Enhancing Transformer-Based Rerankers with Synthetic Data and LLM-Based Supervision
This addresses the efficiency bottleneck in search relevance for real-world deployments by reducing reliance on scarce human-labeled data.
The paper tackles the problem of high computational costs in LLM-based document reranking by proposing a pipeline that generates synthetic queries and labels using LLMs to fine-tune smaller transformer models, achieving significant in-domain performance boosts and good out-of-domain generalization on the MedQuAD dataset.

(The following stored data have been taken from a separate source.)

BRD-K22974051
Homo sapiens, Harmonizome dataset LINCS L1000 CMAP Chemical Perturbation Consensus Signatures

Set type: small molecule perturbation
Association: gene-small molecule associations by differential expression of gene following small molecule perturbation
Measurement: gene expression by L1000 assay

Increased expression (271):
GRHPR, CD320, CTNND2, ACTR5, RGS13, MAST4, RPS6KA2, FAM90A1, PSME2, CHI3L1, YIF1B, ADNP2, RASIP1, CDH12, IRX5, GAREM1, DNAH9, MYL1, DDX1, ESRP2, TESPA1, RPL32, CFAP46, CLBA1, MAN1B1,
FLAD1, EPHX3, CHERP, POP7, KIAA1614, CXXC1, WRAP53, EXOC3, CFAP43, THTPA, IP6K1, BMP2, HEXA, CHST10, EIF3B, XK, TPD52L2, TUBB4B, OPLAH, CCDC33, MAP4K4, RHCE, NDUFB8, THOC2, YTHDF2,
BMP6, ATP9A, TAP1, ACTL8, BRD9, GCDH, S100A5, GORASP2, IL33R, PRKCZ, CRYGB, PARP2, GNL1, NAB2, MTG1, CSPP1, CAMP, NCAN, PPP2R2D, COBL, PRSS21, WDR25, AHSP, INTS15, ALAS1,
UBAC1, FAM50A, COL9A1, PEX13, USP19, RPS23, RPS18, FCGR1A, ATG4B, IP6K2, PIH1D1, CRABP1, SPINK2, ITGA10, TEKT2, ATG9A, PIGQ, ZNF500, RGSL1, NPHP4, OCEL1, AOC2, BUB1B, GNAI2, SEMA3E,
ARHGEF4, APBB1, POLR2A, MFGE8, ETV7, MFAP3L, E4F1, BRS3, WIF1, DHX8, URGCP, SCRG1, HLA-E, IFNW1, MCM3, ENTREP1, MRPS2, BTF3P11, P4HTM, LZTR1, RNPS1, KRT17, RPL41, MRM3, SPAG11B,
UPK1A, DDO, CTDP1, RNF186, PRG3, ICAM4, CHIA, SLC25A14, MICALL2, PIK3C2G, GLYR1, COL11A2, FOCAD, SLC23A2, SLC9A1, OFD1, VPS50, MS4A3, IDS, LOC283683, PNP, GRIK1, ERCC3, KANSL1L, MAPK11,
XCR1, ZNF446, HLA-A, PERP, RHAG, RPA4, EDIL3, TCTN1, CCDC9, MAGEA11, RGS6, MARCHF6, TCF15, ZNF34, CYB5R2, AURKAIP1, USP29, SEMA6D, BCAP31, AKR7A2, ZNF232, CSRNP2, TIAM2, HLA-C, SLC7A10,
TNFRSF1A, GRN, NFKBIA, MMRN2, NPAS3, PPP1R3C, GYPE, CCDC71, BSCL2, CDC34, TRAF2, IDH3B, TP53I11, ZNF385D, PREB, ZSCAN5A, BCR, WAPL, TMEM147, IL10, RAVER2, GALR3, SAP30L, ELF5, ADAM7,
NSFL1C, TRAT1, ASXL1, REPS1, NDUFS6, IRX4, YWHAH-AS1, CSNK1E, SLC6A12, SETX, ZNF408, RABGGTA, HCCS, PPIE, HBD, BID, CRYBA1, FGFR3, PRG2, PSMB8, SNPH, ABHD14A, MYO6, LRP2BP, PIERCE1,
PKDREJ, GCN1, ATG2A, DNAI2, SLC25A38, MYO1D, RTF1, SYNCRIP, AZU1, NUP155, ZBBX, AHCTF1, ADAMTS13, SMPDL3B, ETF1, CDK11A, CIT, PPL, TRIM28, PRMT8, MYO9A, CHD8, RHD, IDE, ST3GAL5,
HOXA5, KCNAB3, NKX2-1, RCC1L, ZNF304, CLTA, ROM1, EDDM3B, H2BC13, CACNA1B, NDUFV1, ARSB, DSG2, EFNA1, CENPM, MT4, COQ8A, CRELD2, PTPRE, QPCT, DEFB126

Decreased expression (260):
CLIC4, ITGAX, ADORA2B, RARA, POPDC3, CLEC2D, FCGR2B, RAI14, TMLHE, CD19, STARD13, TSPAN6, CCR7, LBR, FCER2, CPOX, TDP1, MYH3, SLC12A8, DDX25, NTAQ1, DARS2, PRB4, FKTN, AGL,
FCMR, HLA-DRA, SNRPE, SERPINE1, WDR91, CPN1, SCN3B, RAB3A, BNC2, RIN3, CLDN14, ACSL4, NUDT21, IRAK3, NAP1L1, C1orf105, CEP15, HLA-DPA1, MYH8, SLC22A7, TCL1A, SNHG32, MYF5, RXRG, OPA1,
HNRNPA3, SLC39A9, CD302, IPO7, ATM, THBS2, DDX11, TLR6, RCBTB1, LAMC1, ZFPM2, PSMG1, HP, CAMK2N1, EXOC5, GNA13, ACD, FGGY, DDT, SACS, CCDC91, FCGR2A, TM9SF4, HMHB1, FLNC,
KCNJ8, WSB2, ERCC8, MRPL36, SOCS2, TBXAS1, HCK, GPR35, MBD5, FPGT, NHLH2, MRPS33, TSPAN32, FHOD3, HLA-F-AS1, TRPC1, CORO1C, PSD4, ALDH1A3, DCK, TNNT2, TNNI1, CDKAL1, MINDY3, KISS1,
ANXA6, TRPV2, SMCHD1, SYPL1, CYP19A1, GTF2F2, MTAP, IGFBP5, DPH5, GCGR, CNN3, ADAM19, TUBB6, PLXNC1, RTN2, TAF9B, MYF6, ABCB4, CLEC2B, NOX1, PAX7, CLDND1, TNNI3K, ANGPTL8, TTN,
AKAP11, SH3TC2, VWA8, SRR, GATC, CD180, RRAS2, PLEKHO1, CSTF3, MRPL24, PRSS12, EIF3M, MARCKS, MRPS16, LRRC40, EVI5, CKAP2, BANK1, PTPN22, ARPC5, MARCHF1, SGCE, DOCK2, TCEAL1, MEIS1,
GATA4, VSNL1, HEATR6, SSX2IP, ZKSCAN3, GRP, HLA-DRB1, LAMB1, EEA1, KLF3, SHB, CDKN1B, FLT3LG, ANGPTL2, BEX1, RAB8B, HS3ST2, EPHA1, DMBT1, MUC5B, MINAR1, GTF2H1, ZSWIM1, IL2RA, LPAR1,
MLH3, PTPRO, NHS, APAF1, TUBGCP3, CTNNA3, UQCC1, REXO5, RARRES2, PXN, IL36A, DDC, HSPA12A, CP, MMD, TXNRD1, FMO1, RALB, NVL, NR0B1, GRM8, RMI1, HLA-DMA, KMO, ZFAND3,
S1PR4, POLR3D, WDR3, SULF1, FN1, VENTX, GPSM3, CMA1, UBA6, AGK, PTPN9, CEACAM5, EFCAB14, LILRB1, FRS3, CFB, SYNE3, PRR4, CNPY3, TCF4, VPS26C, GPR19, CMAS, CAND1, CRYZ,
ELAVL1, FGR, FOXN3, RAB28, TRMT13, SLC41A3, SCN5A, PLA2G2A, MYL11, TIMM9, NUP85, PRB1, PDHX, YY1, MAPT, CFDP1, KLHL41, ADPRM, SDAD1, PLP2, FAM216A, EVI2A, NPY6RP, PPM1F, TMC6,
SYNDIG1, KRT19, ATP5MC1, WNT2, KCNC3, CZIB, TBC1D8B, SERPINF1, CCDC90B, FILIP1L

Effective document reranking is essential for improving search relevance across diverse applications. While Large Language Models (LLMs) excel at reranking due to their deep semantic understanding and reasoning, their high computational cost makes them impractical for many real-world deployments. Fine-tuning smaller, task-specific models is a more efficient alternative but typically depends on scarce, manually labeled data. To overcome this, we propose a novel pipeline that eliminates the need for human-labeled query-document pairs. Our method uses LLMs to generate synthetic queries from domain-specific corpora and employs an LLM-based classifier to label positive and hard-negative pairs. This synthetic dataset is then used to fine-tune a smaller transformer model with contrastive learning using Localized Contrastive Estimation (LCE) loss. Experiments on the MedQuAD dataset show that our approach significantly boosts in-domain performance and generalizes well to out-of-domain tasks. By using LLMs for data generation and supervision rather than inference, we reduce computational costs while maintaining strong reranking capabilities.